UMP <=> Uridine. UMP + H2O <=> Uridine + Orthophosphate (R00963, EC 3.1.3.5). Catalysed by 5'-nucleotidase: Nt5b; 5'-nucleotidase: 132913350.
UMP <=> Uridine. UTP + Uridine <=> UDP + UMP (R00967). Catalysed by uridine kinase: Uck, l(2)k01209.
UMP <=> Uridine. GTP + Uridine <=> GDP + UMP (R00968, EC 2.7.1.48). Catalysed by uridine kinase: Uck, l(2)k01209.
UMP <=> Uridine. ITP + Uridine <=> IDP + UMP (R00970). Catalysed by uridine kinase: Uck, l(2)k01209.
UMP <=> Uridine. dGTP + Uridine <=> dGDP + UMP (R01880). Catalysed by uridine kinase: Uck, l(2)k01209.
UMP <=> Uridine. dTTP + Uridine <=> dTDP + UMP (R02097). Catalysed by uridine kinase: Uck, l(2)k01209.
UMP <=> Uridine. dCTP + Uridine <=> dCDP + UMP (R02327). Catalysed by uridine kinase: Uck, l(2)k01209.
UMP <=> Uridine. dUTP + Uridine <=> dUDP + UMP (R02332). Catalysed by uridine kinase: Uck, l(2)k01209.
Riboflavin <=> FMN. FMN + H2O <=> Riboflavin + Orthophosphate (R00548, EC 3.1.3.2). Catalysed by low molecular weight phosphotyrosine protein phosphatase: 132907809, 132907811; lysosomal acid phosphatase: 132912717, 132913382, 132915184.
Thiamin diphosphate <=> Thiamin monophosphate. Thiamin diphosphate + H2O <=> Thiamin monophosphate + Orthophosphate (R00615, EC 3.6.1.15). Catalysed by nucleoside-triphosphatase: 132915165.
Thiamin diphosphate <=> Thiamin triphosphate. Thiamin diphosphate + ADP <=> Thiamin triphosphate + AMP (R11319, EC 2.7.4.3). Catalysed by adenylate kinase: 132905057, Ak2, Ak1.
1-Phosphatidyl-D-myo-inositol <=> Inositol 1-phosphate. 1-Phosphatidyl-D-myo-inositol + H2O <=> Inositol 1-phosphate + 1,2-Diacyl-sn-glycerol (R03332, EC 3.1.4.11). Catalysed by phosphatidylinositol phospholipase C, gamma-1: sl; phosphatidylinositol phospholipase C, beta: 132906252, 132908238, Plc21C; phosphatidylinositol phospholipase C, epsilon: 132909518.
Inositol 1-phosphate <=> myo-Inositol. Inositol 1-phosphate + H2O <=> myo-Inositol + Orthophosphate (R01185, EC 3.1.3.25). Catalysed by myo-inositol-1(or 4)-monophosphatase: 132904740, 132906016, 132906017, 132914229.
myo-Inositol <=> 2,4,6/3,5-Pentahydroxycyclohexanone. myo-Inositol + NAD+ <=> 2,4,6/3,5-Pentahydroxycyclohexanone + NADH + H+ (R01183, EC 1.1.1.18). Catalysed by myo-inositol 2-dehydrogenase / D-chiro-inositol 1-dehydrogenase: 132914892.
myo-Inositol + CDP-diacylglycerol <=> 1-Phosphatidyl-D-myo-inositol. CDP-diacylglycerol + myo-Inositol <=> CMP + 1-Phosphatidyl-D-myo-inositol (R01802, EC 2.7.8.11). Catalysed by CDP-diacylglycerol--inositol 3-phosphatidyltransferase: Pis (132906897).
1-Phosphatidyl-D-myo-inositol <=> 1-Phosphatidyl-1D-myo-inositol 3-phosphate. ATP + 1-Phosphatidyl-D-myo-inositol <=> ADP + 1-Phosphatidyl-1D-myo-inositol 3-phosphate (R03362, EC 2.7.1.137, 2.7.1.154). Catalysed by phosphatidylinositol 3-kinase: Pi3K59F (132915638); phosphatidylinositol-4-phosphate 3-kinase: Pi3K68D (132907028).
1-Phosphatidyl-D-myo-inositol <=> 1-Phosphatidyl-1D-myo-inositol 3-phosphate. 1-Phosphatidyl-1D-myo-inositol 3-phosphate + H2O <=> 1-Phosphatidyl-D-myo-inositol + Orthophosphate (R03363, EC 3.1.3.67). Catalysed by phosphatidylinositol-3,4,5-trisphosphate 3-phosphatase and dual-specificity protein phosphatase PTEN: Pten (132905509).

This pathway is Metabolic pathways - Bombus pascuorum (common carder bee).
KEGG pathway bpas01100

Work to complete:
Report the number of lines in the entries that hold the word "diphosphate". Nothing else is wanted.

Result of this exercise:
2